▶ [Source material]:
adhesion of symbiont to host (GO:0044406)
Mus musculus, miEAA, GO Annotations indirect mature

microRNAs (3):
- mmu-miR-124-3p
- mmu-miR-374c-5p
- mmu-miR-1a-3p
Artemether Metabolism Pathway
Mus musculus, PathWhiz, Enrichment Map gene sets

Identifier: PW000627
Note: members projected from human orthologs

Genes (2):
Cyp3a16, Ugt1a9
Zfp111 (zinc finger protein 111)
Mus musculus, RegNetwork

Targets (6):
Cdkn2a, Ewsr1, Gmeb1, Nfe2, Nr1h3, Nr2f6
Organism: Homo sapiens
Source: Enrichr library Jensen TISSUES
Set type: genes or proteins expressed in a tissue or cell type
Resource: http://tissues.jensenlab.org/

Genes (27):
SHPK, KCNN3, SLC18A3, KLK3, TRPV4, KIT, BHLHE22, PPIG, P2RX2, NEXN, GJA1, TAC1, CD38, ADRB3, PDE5A, TACR2, NPY, UCHL1, KANTR, NGF, NPS, P2RX1, SMTN, GJC1, TRPV1,
HTR7, TRPA1

Gene set: Bladder_wall
TLDC2, ZBTB43, NIPA2, MIR641, DCAF16, MIR4690, WASHC1, C21orf91, STT3A, FAM86B3P, GPCPD1, LOC100506472, USP7, NICN1, SNORA75, CLPP, SNORA5C, NBPF15, WDR76, LIN9, IL10RB, ZMYND15, LSM8, SLC10A7, ZBTB44,
PKP2, LOC286437, ANKHD1-EIF4EBP3, MAP3K2, ZNF212, MIR3153, KLF12, FBRS, MT-ND4L, ZNF862, DNLZ, STAG1, RDH12, ABHD12, SAP30L-AS1, MIR573, USP36, PLK4, SNORA60, PPP1R12A, IGFALS, USF1, VPS26C, SNHG1, TMEM208,
TRMO, SNORA73B, ARMC5, SNORA71C, PMVK, RSRP1, WDR4, CCDC88C, EFCAB7, BTG1, NHEJ1, PTCH1, BAK1, INTS10, LINC01126, TTC28-AS1, PIK3IP1, ANKZF1, TRIM47, SCAMP5, SF3A2, OTUD5, PPP3CC, LINC00997, MSTO1,
PTCD3, CNTRL, SLC33A1, UTP20, APRG1, SNORA8, YY1AP1, SNORD4B, VPS13A, EIF3A, LOC100506473, ARPC2, ETAA1, GFI1, NOMO2, FASTKD1, WAS, SETD4, ACAD9, LASP1NB, MIR590, CORO1A, ZNF292, SCAMP3, DEPDC5,
AKAP19, RNF103, MAP3K13, LINC-PINT, LOC100288162, MIR106B, BMS1P20, PPP6R1, TET1, BAG1, AURKAP1, COQ8A, TUBB1, ZKSCAN8P1, CDNF, CUTALP, LOC401320, MCM3AP-AS1, GRK2, ATP7A, L3MBTL1, PRPF38A, CFAP44, C1D, MIR635,
SKP1P2, POMK, EAF2, ZNF780B, TRIM35, SREK1IP1, ZSCAN12, LOC653739, LOC100147773, ECT2L, MTND2P28, RBM41, RPUSD4, ARHGAP10, PHAX, R3HCC1L, FHIP2A, BCOR, GCNA, VDR, SDHA, HMGN1, MT-TS2, NPIPB5, LOC100507071,
TAS2R14, FAM186B, KDM2A, MEIS1, CREBZF, FEN1, PHIP, SPTY2D1, ENO2, PRG4, MT-TL1, LOC100506713, FXN, POLH, IL10RB-DT, KCNIP4, GPSM3, SRCAP, E2F7, MT-TL2, TNFAIP8, PINX1, CCDC15, CD74, CHAC2,
TRMT10B, GOLGB1, GPS2, PLCD4, ZBED5, SNORD52, WASH2P, CARF, SNORD77, PIAS4, SRPK2, UIMC1, HESX1, AGER, RIC1, KCNH4, BNIP2, MXD3, HMGA1P4, SUGP2, LRP8, GARNL3, RAD17, TREX1, IDH2,
PAXIP1-AS2, CYFIP2, MARCHF1, CYB5R5, NLRC4, ACAP1, MIR7-1, ALG2, SSR1, ABTB1, DOCK10, RAB3GAP2, SNORD104, MSL2, HASPIN, SAPCD1, TACC1, FASTK, PFKL, SRSF4, PPWD1, MIGA2, SFI1, JAK3, UBE2E1,
GPLD1, ACTMAP, TTN, RABIF, USP48, TCERG1, SEMA3F-AS1, SLC23A1, PLA2G6, CCDC61, PARD6A, CALCOCO1, ZNF700, TEX14, ZBTB40, SS18, CHCHD7, GALT, GPT, BCS1L, NDST2, MICB, N4BP2L2-IT2, TIMM13, NR2C2,
PEX16, ERCC6L2-AS1, FZD3, ZNF441, RAD54L2, MIR1306, CCDC134, CHADL, SNORD101, SNORD4A, RPL36A, GON4L, LOC100506302, TOP6BL, KRABD4, ICE2, CFAP96, CTCF, SRPRA, UTP25, CDKN2AIP, AGPAT3, FAM78A, TMEM62, DPH7,
TCEANC, C19orf38, CATSPER2, LOC644794, SZT2, RAB27A, MIRLET7D, CEP152, AHSA2P, RRBP1, SND1, REEP5, BRWD1, CSPP1, HELQ, MCOLN1, RNF32, TRAF5, RAB43, LOC100130093, PMF1-BGLAP, TSPAN33, TAS2R68P, CABLES1, ZNF182,
PRMT7, SNORD42B, TIRAP, ANP32E, SNORA73A, NABP1, OXNAD1, GYG1, ABI1, SAP25, BICRAL, LOC100505951, ZNF117, STAU2, CERK, RUFY3, KMT2E-AS1, SP3, TOPBP1, GK, RNF123, BMP8B, RHBDD1, CCT6A3P, NDUFAF4,
MFSD8, CCDC186, TEDC1, CRNDE, LOC100129550, USP53, MIR3615, DERL2, PRR34, LMBRD1, PRDM2, IFT80, FCER1G, ZNF37A, RFC4, WASHC2C, FLACC1, LIG1, SEC61G, PGBD2, DIP2A, UTP3, MT-TH, SNORA5B, INTS6L,
IQCB1, PABIR1, TNKS2, ARHGEF3, CENPF, CCNF, DIPK1A, NUSAP1, UPK3BL1, APOBEC3B, EMILIN1, CYP2U1, CCNC, WAPL, RBM5-AS1, SMPD3, LZTFL1, RWDD4, WASHC4, LOC100652897, CHKB, MT-ATP6, SYNJ1, SNORD24, ZNF276,
THUMPD3, MARCHF6, TBR1, SNORD18C, SLTM, HERC2P10, OSBPL9, STIM1, EIF4A2, PIM1, MGA, SLC25A16, WBP1L, SLBP, CBLL1, ARHGAP33, CCDC57, AVEN, TXNDC16, BCAN, GRIN3A, NCKAP1L, SDC1, C1QTNF3, ZFAND2B,
RBP5, ZFP36L2, TSLIG1, GCDH, BDP1, ESAM, MISFA, ZDHHC17, MROH1, MRPS25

▶ [Task]:
Set down each record above without changing a single word.

▶ [Solution]:
adhesion of symbiont to host (GO:0044406)
Mus musculus, miEAA, GO Annotations indirect mature

microRNAs (3):
- mmu-miR-124-3p
- mmu-miR-374c-5p
- mmu-miR-1a-3p
Artemether Metabolism Pathway
Mus musculus, PathWhiz, Enrichment Map gene sets

Identifier: PW000627
Note: members projected from human orthologs

Genes (2):
Cyp3a16, Ugt1a9
Zfp111 (zinc finger protein 111)
Mus musculus, RegNetwork

Targets (6):
Cdkn2a, Ewsr1, Gmeb1, Nfe2, Nr1h3, Nr2f6
Organism: Homo sapiens
Source: Enrichr library Jensen TISSUES
Set type: genes or proteins expressed in a tissue or cell type
Resource: http://tissues.jensenlab.org/

Genes (27):
SHPK, KCNN3, SLC18A3, KLK3, TRPV4, KIT, BHLHE22, PPIG, P2RX2, NEXN, GJA1, TAC1, CD38, ADRB3, PDE5A, TACR2, NPY, UCHL1, KANTR, NGF, NPS, P2RX1, SMTN, GJC1, TRPV1,
HTR7, TRPA1

Gene set: Bladder_wall
TLDC2, ZBTB43, NIPA2, MIR641, DCAF16, MIR4690, WASHC1, C21orf91, STT3A, FAM86B3P, GPCPD1, LOC100506472, USP7, NICN1, SNORA75, CLPP, SNORA5C, NBPF15, WDR76, LIN9, IL10RB, ZMYND15, LSM8, SLC10A7, ZBTB44,
PKP2, LOC286437, ANKHD1-EIF4EBP3, MAP3K2, ZNF212, MIR3153, KLF12, FBRS, MT-ND4L, ZNF862, DNLZ, STAG1, RDH12, ABHD12, SAP30L-AS1, MIR573, USP36, PLK4, SNORA60, PPP1R12A, IGFALS, USF1, VPS26C, SNHG1, TMEM208,
TRMO, SNORA73B, ARMC5, SNORA71C, PMVK, RSRP1, WDR4, CCDC88C, EFCAB7, BTG1, NHEJ1, PTCH1, BAK1, INTS10, LINC01126, TTC28-AS1, PIK3IP1, ANKZF1, TRIM47, SCAMP5, SF3A2, OTUD5, PPP3CC, LINC00997, MSTO1,
PTCD3, CNTRL, SLC33A1, UTP20, APRG1, SNORA8, YY1AP1, SNORD4B, VPS13A, EIF3A, LOC100506473, ARPC2, ETAA1, GFI1, NOMO2, FASTKD1, WAS, SETD4, ACAD9, LASP1NB, MIR590, CORO1A, ZNF292, SCAMP3, DEPDC5,
AKAP19, RNF103, MAP3K13, LINC-PINT, LOC100288162, MIR106B, BMS1P20, PPP6R1, TET1, BAG1, AURKAP1, COQ8A, TUBB1, ZKSCAN8P1, CDNF, CUTALP, LOC401320, MCM3AP-AS1, GRK2, ATP7A, L3MBTL1, PRPF38A, CFAP44, C1D, MIR635,
SKP1P2, POMK, EAF2, ZNF780B, TRIM35, SREK1IP1, ZSCAN12, LOC653739, LOC100147773, ECT2L, MTND2P28, RBM41, RPUSD4, ARHGAP10, PHAX, R3HCC1L, FHIP2A, BCOR, GCNA, VDR, SDHA, HMGN1, MT-TS2, NPIPB5, LOC100507071,
TAS2R14, FAM186B, KDM2A, MEIS1, CREBZF, FEN1, PHIP, SPTY2D1, ENO2, PRG4, MT-TL1, LOC100506713, FXN, POLH, IL10RB-DT, KCNIP4, GPSM3, SRCAP, E2F7, MT-TL2, TNFAIP8, PINX1, CCDC15, CD74, CHAC2,
TRMT10B, GOLGB1, GPS2, PLCD4, ZBED5, SNORD52, WASH2P, CARF, SNORD77, PIAS4, SRPK2, UIMC1, HESX1, AGER, RIC1, KCNH4, BNIP2, MXD3, HMGA1P4, SUGP2, LRP8, GARNL3, RAD17, TREX1, IDH2,
PAXIP1-AS2, CYFIP2, MARCHF1, CYB5R5, NLRC4, ACAP1, MIR7-1, ALG2, SSR1, ABTB1, DOCK10, RAB3GAP2, SNORD104, MSL2, HASPIN, SAPCD1, TACC1, FASTK, PFKL, SRSF4, PPWD1, MIGA2, SFI1, JAK3, UBE2E1,
GPLD1, ACTMAP, TTN, RABIF, USP48, TCERG1, SEMA3F-AS1, SLC23A1, PLA2G6, CCDC61, PARD6A, CALCOCO1, ZNF700, TEX14, ZBTB40, SS18, CHCHD7, GALT, GPT, BCS1L, NDST2, MICB, N4BP2L2-IT2, TIMM13, NR2C2,
PEX16, ERCC6L2-AS1, FZD3, ZNF441, RAD54L2, MIR1306, CCDC134, CHADL, SNORD101, SNORD4A, RPL36A, GON4L, LOC100506302, TOP6BL, KRABD4, ICE2, CFAP96, CTCF, SRPRA, UTP25, CDKN2AIP, AGPAT3, FAM78A, TMEM62, DPH7,
TCEANC, C19orf38, CATSPER2, LOC644794, SZT2, RAB27A, MIRLET7D, CEP152, AHSA2P, RRBP1, SND1, REEP5, BRWD1, CSPP1, HELQ, MCOLN1, RNF32, TRAF5, RAB43, LOC100130093, PMF1-BGLAP, TSPAN33, TAS2R68P, CABLES1, ZNF182,
PRMT7, SNORD42B, TIRAP, ANP32E, SNORA73A, NABP1, OXNAD1, GYG1, ABI1, SAP25, BICRAL, LOC100505951, ZNF117, STAU2, CERK, RUFY3, KMT2E-AS1, SP3, TOPBP1, GK, RNF123, BMP8B, RHBDD1, CCT6A3P, NDUFAF4,
MFSD8, CCDC186, TEDC1, CRNDE, LOC100129550, USP53, MIR3615, DERL2, PRR34, LMBRD1, PRDM2, IFT80, FCER1G, ZNF37A, RFC4, WASHC2C, FLACC1, LIG1, SEC61G, PGBD2, DIP2A, UTP3, MT-TH, SNORA5B, INTS6L,
IQCB1, PABIR1, TNKS2, ARHGEF3, CENPF, CCNF, DIPK1A, NUSAP1, UPK3BL1, APOBEC3B, EMILIN1, CYP2U1, CCNC, WAPL, RBM5-AS1, SMPD3, LZTFL1, RWDD4, WASHC4, LOC100652897, CHKB, MT-ATP6, SYNJ1, SNORD24, ZNF276,
THUMPD3, MARCHF6, TBR1, SNORD18C, SLTM, HERC2P10, OSBPL9, STIM1, EIF4A2, PIM1, MGA, SLC25A16, WBP1L, SLBP, CBLL1, ARHGAP33, CCDC57, AVEN, TXNDC16, BCAN, GRIN3A, NCKAP1L, SDC1, C1QTNF3, ZFAND2B,
RBP5, ZFP36L2, TSLIG1, GCDH, BDP1, ESAM, MISFA, ZDHHC17, MROH1, MRPS25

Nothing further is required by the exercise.